## WHAT IS EXPECTED
Go over the data and keep only the lines that include "transcription".

## Items listed in a dataset
137. RNA transcription (rxn13784_c0)
   → RNA transcription  (cytosol_0)
   Genes: Latilactobacillus_sakei_ELA214391__testmultiplegenomes.RAST.CDS.8 and Latilactobacillus_sakei_ELA214391__testmultiplegenomes.RAST.CDS.93 and Latilactobacillus_sakei_ELA214391__testmultiplegenomes.RAST.CDS.947 and (Latilactobacillus_sakei_ELA214391__testmultiplegenomes.RAST.CDS.1895 or Latilactobacillus_sakei_ELA214391__testmultiplegenomes.RAST.CDS.1217 or Latilactobacillus_sakei_ELA214391__testmultiplegenomes.RAST.CDS.1894) and Latilactobacillus_sakei_ELA214391__testmultiplegenomes.RAST.CDS.92 and Latilactobacillus_sakei_ELA214391__testmultiplegenomes.RAST.CDS.1304 and (Latilactobacillus_sakei_ELA214391__testmultiplegenomes.RAST.CDS.1895 or Latilactobacillus_sakei_ELA214391__testmultiplegenomes.RAST.CDS.1217 or Latilactobacillus_sakei_ELA214391__testmultiplegenomes.RAST.CDS.1894) and Latilactobacillus_sakei_ELA214391__testmultiplegenomes.RAST.CDS.774 and Latilactobacillus_sakei_ELA214391__testmultiplegenomes.RAST.CDS.1854

138. 3-hydroxyacyl-[acyl-carrier-protein] dehydratase (n-C12:1) (rxn07976_c0), EC 4.2.1.61
   (R)-3-hydroxy-cis-dodec-5-enoyl-[acyl-carrier protein] ⇌ H2O + trans-3-cis-5-dodecenoyl-[acyl-carrier protein]  (cytosol_0)
   Genes: Latilactobacillus_sakei_ELA214391__testmultiplegenomes.RAST.CDS.879 or Latilactobacillus_sakei_ELA214391__testmultiplegenomes.RAST.CDS.886

139. murein D,D-carboxypeptidase (murein5p4p) (periplasm) (rxn08893_c0), EC 3.4.16.4
   H2O + two linked disacharide pentapeptide and tetrapeptide murein units (uncrosslinked, middle of chain) ⇌ D-Alanine + two linked disacharide tetrapeptide murein units (uncrosslinked, middle of chain)  (cytosol_0)
   Genes: Latilactobacillus_sakei_ELA214391__testmultiplegenomes.RAST.CDS.311 or Latilactobacillus_sakei_ELA214391__testmultiplegenomes.RAST.CDS.1761

140. myristoyl-lipoteichoic acid synthesis (n=24), unlinked, D-alanine substituted (rxn10317_c0)
   24 ATP + 24 D-Alanine + Myristoyllipoteichoic acid (n=24), linked, unsubstituted → 24 PPi + 24 AMP + 50 H+ + Myristoyllipoteichoic acid (n=24), linked, D-alanine substituted  (cytosol_0)
   Genes: Latilactobacillus_sakei_ELA214391__testmultiplegenomes.RAST.CDS.429

141. isopentadecanoyl-lipoteichoic acid synthesis (n=24), unlinked, D-alanine substituted (rxn10322_c0)
   24 ATP + 24 D-Alanine + Isopentadecanoyllipoteichoic acid (n=24), linked, unsubstituted → 24 PPi + 24 AMP + 48 H+ + Isopentadecanoyllipoteichoic acid (n=24), linked, D-alanine substituted  (cytosol_0)
   Genes: Latilactobacillus_sakei_ELA214391__testmultiplegenomes.RAST.CDS.429

142. isotetradecanoyl-lipoteichoic acid synthesis (n=24), unlinked, D-alanine substituted (rxn10321_c0)
   24 ATP + 24 D-Alanine + Isotetradecanoyllipoteichoic acid (n=24), linked, unsubstituted → 24 PPi + 24 AMP + 48 H+ + Isotetradecanoyllipoteichoic acid (n=24), linked, D-alanine substituted  (cytosol_0)
   Genes: Latilactobacillus_sakei_ELA214391__testmultiplegenomes.RAST.CDS.429

143. UDP-N-acetylmuramoyl-L-alanyl-D-gamma-glutamyl-meso-2,6-diaminopimelate-D-alanine L,D-carboxypeptidase (rxn09359_c0)
   H2O + UDP-N-acetylmuramoyl-L-alanyl-D-gamma-glutamyl-meso-2,6-diaminopimelate-D-alanine ⇌ D-Alanine + UDP-N-acetylmuramoyl-L-alanyl-D-gamma-glutamyl-meso-2-6-diaminopimelate  (cytosol_0)
   Genes: Latilactobacillus_sakei_ELA214391__testmultiplegenomes.RAST.CDS.846

144. palmitoyl-lipoteichoic acid synthesis (n=24), unlinked, D-alanine substituted (rxn10316_c0)
   24 ATP + 24 D-Alanine + Palmitoyllipoteichoic acid (n=24), linked, unsubstituted → 24 PPi + 24 AMP + 48 H+ + Palmitoyllipoteichoic acid (n=24), linked, D-alanine substituted  (cytosol_0)
   Genes: Latilactobacillus_sakei_ELA214391__testmultiplegenomes.RAST.CDS.429

145. anteisopentadecanoyl-lipoteichoic acid synthesis (n=24), unlinked, D-alanine substituted (rxn10323_c0)
   24 ATP + 24 D-Alanine + Anteisopentadecanoyllipoteichoic acid (n=24), linked, unsubstituted → 24 PPi + 24 AMP + 47 H+ + Anteisopentadecanoyllipoteichoic acid (n=24), linked, D-alanine substituted  (cytosol_0)
   Genes: Latilactobacillus_sakei_ELA214391__testmultiplegenomes.RAST.CDS.429

146. D-alanine-poly(phosphoribitol) ligase (rxn10191_c0), EC 6.1.1.13
   45 ATP + 45 D-Alanine + Prenol-45n teichoic acid → 45 PPi + 45 AMP + 90 H+ + Prenol-45n teichoic acid-alanine substituted  (cytosol_0)
   Genes: Latilactobacillus_sakei_ELA214391__testmultiplegenomes.RAST.CDS.426 and Latilactobacillus_sakei_ELA214391__testmultiplegenomes.RAST.CDS.427 and Latilactobacillus_sakei_ELA214391__testmultiplegenomes.RAST.CDS.429

147. murein D,D-carboxypeptidase (murein5px4p) (periplasm) (rxn08890_c0), EC 3.4.16.4
   H2O + two disacharide linked murein units, pentapeptide crosslinked tetrapeptide (A2pm->D-ala) (middle of chain) ⇌ D-Alanine + two disacharide linked murein units, tetrapeptide corsslinked tetrapeptide (A2pm->D-ala) (middle of chain)  (cytosol_0)
   Genes: Latilactobacillus_sakei_ELA214391__testmultiplegenomes.RAST.CDS.311 or Latilactobacillus_sakei_ELA214391__testmultiplegenomes.RAST.CDS.1761

148. anteisoheptadecanoyl-lipoteichoic acid synthesis (n=24), unlinked, D-alanine substituted (rxn10320_c0)
   24 ATP + 24 D-Alanine + Anteisoheptadecanoyllipoteichoic acid (n=24), linked, unsubstituted → 24 PPi + 24 AMP + 48 H+ + Anteisoheptadecanoyllipoteichoic acid (n=24), linked, D-alanine substituted  (cytosol_0)
   Genes: Latilactobacillus_sakei_ELA214391__testmultiplegenomes.RAST.CDS.429

149. 14-methyl-3-hydroxy-hexa-decanoyl-ACP hydro-lyase (rxn05381_c0), EC 4.2.1.0
   14-methyl-3-hydroxy-hexa-decanoyl-ACP ⇌ H2O + 14-methyl-trans-hexa-dec-2-enoyl-ACP  (cytosol_0)
   Genes: Latilactobacillus_sakei_ELA214391__testmultiplegenomes.RAST.CDS.886 or Latilactobacillus_sakei_ELA214391__testmultiplegenomes.RAST.CDS.879

150. 14-methyl-trans-hexa-dec-2-enoyl-ACP:NAD+ oxidoreductase (A-specific) (rxn05438_c0), EC 1.3.1.0
   NADH + H+ + 14-methyl-trans-hexa-dec-2-enoyl-ACP → NAD + 14-methyl-hexa-decanoyl-ACP  (cytosol_0)
   Genes: Latilactobacillus_sakei_ELA214391__testmultiplegenomes.RAST.CDS.890

151. Acetyl-CoA:maltose O-acetyltransferase (rxn01133_c0), EC 2.3.1.79
   Acetyl-CoA + Maltose → CoA + Acetyl-maltose  (cytosol_0)
   Genes: Latilactobacillus_sakei_ELA214391__testmultiplegenomes.RAST.CDS.1983 or Latilactobacillus_sakei_ELA214391__testmultiplegenomes.RAST.CDS.64

152. aminopeptidase (rxn12643_c0), EC 3.4.13.18
   H2O + Ala-Leu → L-Alanine + L-Leucine  (cytosol_0)
   Genes: Latilactobacillus_sakei_ELA214391__testmultiplegenomes.RAST.CDS.1627

153. isotetradecanoyl-lipoteichoic acid synthesis (n=24), linked, unsubstituted (rxn10294_c0), EC 2.7.8.12
   24 CDPglycerol + Diglucosyl-1,2 diisotetradecanoylglycerol ⇌ 24 CMP + 24 H+ + Isotetradecanoyllipoteichoic acid (n=24), linked, unsubstituted  (cytosol_0)
   Genes: Latilactobacillus_sakei_ELA214391__testmultiplegenomes.RAST.CDS.1688 or Latilactobacillus_sakei_ELA214391__testmultiplegenomes.RAST.CDS.1616

154. isotetradecanoyl-lipoteichoic acid synthesis (n=24), linked, glucose substituted (rxn10303_c0), EC 2.4.1.52
   24 UDP-glucose + Isotetradecanoyllipoteichoic acid (n=24), linked, unsubstituted ⇌ 24 UDP + Isotetradecanoyllipoteichoic acid (n=24), linked, glucose substituted  (cytosol_0)
   Genes: Latilactobacillus_sakei_ELA214391__testmultiplegenomes.RAST.CDS.1685 or Latilactobacillus_sakei_ELA214391__testmultiplegenomes.RAST.CDS.1618

155. isotetradecanoyl-lipoteichoic acid synthesis (n=24), linked, N-acetylglucosamine substituted (rxn10312_c0), EC 2.7.8.-
   24 UDP-N-acetylglucosamine + Isotetradecanoyllipoteichoic acid (n=24), linked, unsubstituted ⇌ 24 UDP + Isotetradecanoyllipoteichoic acid (n=24), linked, N-acetyl-D-glucosamine  (cytosol_0)
   Genes: Latilactobacillus_sakei_ELA214391__testmultiplegenomes.RAST.CDS.516

156. 15-methyl-3-hydroxy-hexa-decanoyl-ACP hydro-lyase (rxn05406_c0), EC 4.2.1.0
   15-methyl-3-hydroxy-hexa-decanoyl-ACP ⇌ H2O + 15-methyl-trans-hexa-dec-2-enoyl-ACP  (cytosol_0)
   Genes: Latilactobacillus_sakei_ELA214391__testmultiplegenomes.RAST.CDS.879 or Latilactobacillus_sakei_ELA214391__testmultiplegenomes.RAST.CDS.886

157. 15-methyl-trans-hexa-dec-2-enoyl-ACP:NAD+ oxidoreductase (A-specific) (rxn05444_c0), EC 1.3.1.0
   NADH + H+ + 15-methyl-trans-hexa-dec-2-enoyl-ACP → NAD + 15-methyl-hexa-decanoyl-ACP  (cytosol_0)
   Genes: Latilactobacillus_sakei_ELA214391__testmultiplegenomes.RAST.CDS.890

## YOUR SOLUTION
137. RNA transcription (rxn13784_c0)
   → RNA transcription  (cytosol_0)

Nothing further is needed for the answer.